Когда сияющий Альфред привел Гедвигу, она с радостным восклицанием бросилась к Геллигу.

– О, Ганс, как ты попал сюда так кстати?

– Прямо с одра болезни! – улыбнулся молодой человек, заключая ее в объятия. – Сейчас же позволь благословить тебя и передать другому, который отныне берется защищать тебя и руководить вместо меня!

– О, Ганс! – с прелестным простодушием проговорила она. – Мне бы не хотелось терять ни твоей любви, ни твоего совета!

– Не беспокойся, дорогая, мы будем дружны с твоим мужем! – утешил он ее.

Затем, обернувшись к госпоже фон Блендорф, он спросил:

– Могу ли я подвести к вам свою воспитанницу как дочь?

Светская женщина на секунду заколебалась, не зная, как поступить, но молодая девушка, мещанка, вывела ее из затруднительного положения.

Подбежав, она почтительно взяла за руку гордую аристократку и умоляюще сказала:

– Я обещаюсь вам быть послушной и признательной дочерью, хотя еще не смею просить вашей любви! Я ничего не понимаю в нравах и обычаях большого света, но я буду внимательна к малейшим вашим желаниям и постараюсь приобрести то, чего мне недостает, чтобы вы были довольны мною.

Слова, идущие от сердца, простые и искренние, заставили оттаять ледяную неприступность г-жи фон Блендорф. Красота и кротость не мало способствовали этому, что гнев был положен на милость.

Гордая аристократка ласково притянула себе это милое дитя, запечатлев на ее прекрасном лбу поцелуй, послуживший ее ответом.

Когда Гедвига подошла к барону Рихарду, чтобы поцеловать у него руку, он прижал ее к своему сердцу.

– Милый, добрый дядюшка Рихард! – улыбаясь, шепнула она. – Вчера, когда вы почти насильно привезли меня сюда, вы сказали, что я, во что бы то ни стало, буду вашей племянницей!… Теперь это свершилось!… и я от всей души благодарю вас!

16.

Замок Геллерсгейм был окутан густым ноябрьским туманом…

На крышу господского дома опустилась стая ворон, в воздухе разлетался первый мокрый снег, тотчас превращавшийся в лужи и увеличивавший грязь.

Красивое бледное личико Полины носило на себе следы озабоченности и тревоги…

Ее отец на недавней охоте в имении Гронингена упал с лошади и сильно повредил при падении легкие.

Полина деятельно ухаживала за отцом, но полковник давно не мог похвалиться здоровьем. И Полина с огорчением подумала о легкомыслии мачехи, не желавшей серьезно отнестись к недугу супруга. Хотя лечащий врач прямо заявил, что на благополучный исход мало надежды.

И сейчас Полина, прислушиваясь к веселому смеху Сусанны, доносившемуся из зала, болезненно поморщилась.

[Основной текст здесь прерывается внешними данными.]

Fatty acid biosynthesis in Vagococcus fluvialis bH819

Class: Lipid metabolism. Proteins placed by automatic annotation (unreviewed entries).

Member: beta-ketoacyl-[acyl-carrier-protein] synthase III (EC 2.3.1.180). Genes: fabH (FM121_11970, A0A1X6WRA9)
  malonyl-[ACP] + acetyl-CoA + H(+) = 3-oxobutanoyl-[ACP] + CO2 + CoA [RHEA:12080]
Member: 3-oxoacyl-[acyl-carrier-protein] reductase (EC 1.1.1.100). Genes: FM121_11990 (A0A1X6WR33)
  a (3R)-hydroxyacyl-[ACP] + NADP(+) = a 3-oxoacyl-[ACP] + NADPH + H(+) [RHEA:17397]
Member: beta-ketoacyl-[acyl-carrier-protein] synthase I (EC 2.3.1.41); beta-ketoacyl-[acyl-carrier-protein] synthase II (EC 2.3.1.179). Genes: FM121_11995 (A0A1X6WRF5)
  a fatty acyl-[ACP] + malonyl-[ACP] + H(+) = a 3-oxoacyl-[ACP] + holo-[ACP] + CO2 [RHEA:22836]
  (9Z)-hexadecenoyl-[ACP] + malonyl-[ACP] + H(+) = 3-oxo-(11Z)-octadecenoyl-[ACP] + holo-[ACP] + CO2 [RHEA:55040]
Other members. Genes: acpP (FM121_05970, A0A1X6WMZ3), FM121_12000 (A0A1X6WR45), acpP (FM121_11975, A0A1X6WRC9)
Fatty acid biosynthesis in Francisella tularensis subsp. novicida U112

Class: Lipid metabolism. Proteins placed by automatic annotation (unreviewed entries).

Member: enoyl-[acyl-carrier-protein] reductase (NADH) (EC 1.3.1.9). Genes: fabl (FTN_1228, A0Q794)
  a 2,3-saturated acyl-[ACP] + NAD(+) = a (2E)-enoyl-[ACP] + NADH + H(+) [RHEA:10240]
Member: beta-ketoacyl-[acyl-carrier-protein] synthase III (EC 2.3.1.180). Genes: fabH (FTN_1337, A0Q7J7)
  malonyl-[ACP] + acetyl-CoA + H(+) = 3-oxobutanoyl-[ACP] + CO2 + CoA [RHEA:12080]
Member: 3-oxoacyl-[acyl-carrier-protein] reductase (EC 1.1.1.100). Genes: fabG (FTN_1339, A0Q7J9)
  a (3R)-hydroxyacyl-[ACP] + NADP(+) = a 3-oxoacyl-[ACP] + NADPH + H(+) [RHEA:17397]
Member: beta-ketoacyl-[acyl-carrier-protein] synthase I (EC 2.3.1.41); beta-ketoacyl-[acyl-carrier-protein] synthase II (EC 2.3.1.179). Genes: fabF (FTN_1341, A0Q7K1)
  a fatty acyl-[ACP] + malonyl-[ACP] + H(+) = a 3-oxoacyl-[ACP] + holo-[ACP] + CO2 [RHEA:22836]
  (9Z)-hexadecenoyl-[ACP] + malonyl-[ACP] + H(+) = 3-oxo-(11Z)-octadecenoyl-[ACP] + holo-[ACP] + CO2 [RHEA:55040]
Other members. Genes: accB (FTN_0563, A0Q5E3), acpP (FTN_1340, A0Q7K0)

Но бледность молодой девушки была не только следствием ухода за больным отцом!

С тех пор, как таинственно исчез Геллиг, Полина долго страдала, сначала от неведения, не получая известий от опекуна, а затем от мысли, что его нет в живых!… И когда по прошествии нескольких недель сведений о Геллиге не было получено, Полина поняла, что ее ужасные подозрения стали действительностью.

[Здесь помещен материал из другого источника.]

Organism: Powellomyces hirtus. Proteins placed by automatic annotation (unreviewed entries).

Member: very-long-chain (3R)-3-hydroxyacyl-CoA dehydratase (EC 4.2.1.134). Genes: PHS1 (PhCBS80983_g02618, A0A507E5X7)
  a very-long-chain (3R)-3-hydroxyacyl-CoA = a very-long-chain (2E)-enoyl-CoA + H2O [RHEA:45812]

Pathway: fatty acid biosynthesis (lipid metabolism) in Powellomyces hirtus.
Fatty acid biosynthesis in Cryptosporidium ubiquitum

Class: Lipid metabolism. Proteins placed by automatic annotation (unreviewed entries).

Member: very-long-chain (3R)-3-hydroxyacyl-CoA dehydratase (EC 4.2.1.134). Genes: cubi_01023 (A0A1J4M9I7)
  a very-long-chain (3R)-3-hydroxyacyl-CoA = a very-long-chain (2E)-enoyl-CoA + H2O [RHEA:45812]
Organism: Paucilactobacillus suebicus DSM 5007 = KCTC 3549. Proteins placed by automatic annotation (unreviewed entries).

Member: beta-ketoacyl-[acyl-carrier-protein] synthase III (EC 2.3.1.180). Genes: fabH (FD16_GL000575, A0A0R1W1Q8), fabH (FD16_GL001507, A0A0R1W2Z2)
  malonyl-[ACP] + acetyl-CoA + H(+) = 3-oxobutanoyl-[ACP] + CO2 + CoA [RHEA:12080]
Member: 3-oxoacyl-[acyl-carrier-protein] reductase (EC 1.1.1.100). Genes: FD16_GL001510 (A0A0R1W5P6)
  a (3R)-hydroxyacyl-[ACP] + NADP(+) = a 3-oxoacyl-[ACP] + NADPH + H(+) [RHEA:17397]
Member: beta-ketoacyl-[acyl-carrier-protein] synthase I (EC 2.3.1.41); beta-ketoacyl-[acyl-carrier-protein] synthase II (EC 2.3.1.179). Genes: FD16_GL001511 (A0A0R1VWU1)
  a fatty acyl-[ACP] + malonyl-[ACP] + H(+) = a 3-oxoacyl-[ACP] + holo-[ACP] + CO2 [RHEA:22836]
  (9Z)-hexadecenoyl-[ACP] + malonyl-[ACP] + H(+) = 3-oxo-(11Z)-octadecenoyl-[ACP] + holo-[ACP] + CO2 [RHEA:55040]
Other members. Genes: FD16_GL001512 (A0A0R1VW09), acpP (FD16_GL001508, A0A0R1VWB6), FD16_GL001938 (A0A0R1W4P7), acpP (FD16_GL001291, A0A0R1WC21)

Pathway: fatty acid biosynthesis (lipid metabolism) in Paucilactobacillus suebicus DSM 5007 = KCTC 3549.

И как ей горько было в часы долгих раздумай, когда она вспоминала свое обращение с любимым человеком…

Да, с любимым, горячо любимым, в этом она могла теперь себе признаться! Она полюбила Ганса с первой встречи, мучилась и страдала, подозревая его в сердечной привязанности к Гедвиге Мейнерт.

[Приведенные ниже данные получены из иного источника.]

Fatty acid biosynthesis in Helicobacter valdiviensis

Class: Lipid metabolism. Proteins placed by automatic annotation (unreviewed entries).

Member: enoyl-[acyl-carrier-protein] reductase (NADH) (EC 1.3.1.9). Genes: B6S12_02780 (A0A2W6MVQ1)
  a 2,3-saturated acyl-[ACP] + NAD(+) = a (2E)-enoyl-[ACP] + NADH + H(+) [RHEA:10240]
Member: beta-ketoacyl-[acyl-carrier-protein] synthase III (EC 2.3.1.180). Genes: fabH (B6S12_08190, A0A2W6MUK8)
  malonyl-[ACP] + acetyl-CoA + H(+) = 3-oxobutanoyl-[ACP] + CO2 + CoA [RHEA:12080]
Member: 3-oxoacyl-[acyl-carrier-protein] reductase (EC 1.1.1.100). Genes: B6S12_00370 (A0A2W6MXJ1)
  a (3R)-hydroxyacyl-[ACP] + NADP(+) = a 3-oxoacyl-[ACP] + NADPH + H(+) [RHEA:17397]
Member: beta-ketoacyl-[acyl-carrier-protein] synthase I (EC 2.3.1.41); beta-ketoacyl-[acyl-carrier-protein] synthase II (EC 2.3.1.179). Genes: B6S12_00380 (A0A2W6MX36)
  a fatty acyl-[ACP] + malonyl-[ACP] + H(+) = a 3-oxoacyl-[ACP] + holo-[ACP] + CO2 [RHEA:22836]
  (9Z)-hexadecenoyl-[ACP] + malonyl-[ACP] + H(+) = 3-oxo-(11Z)-octadecenoyl-[ACP] + holo-[ACP] + CO2 [RHEA:55040]
Other members. Genes: B6S12_04665 (A0A2W6MVI0), acpP (B6S12_00375, A0A2W6PQQ5)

И как она была счастлива, когда убедилась, что Гедвига любит Альфреда!… И она сама призналась в своем чувстве любимому человеку, она, Полина, гордая аристократка.

Но… плод любви в ее сердце еще не полностью созрел, вот почему молодая девушка поспешила оттолкнуть Ганса, отгородившись от него горделивой холодностью!… И как дорого она платила теперь за нее!

В грустных думах быстро летит время.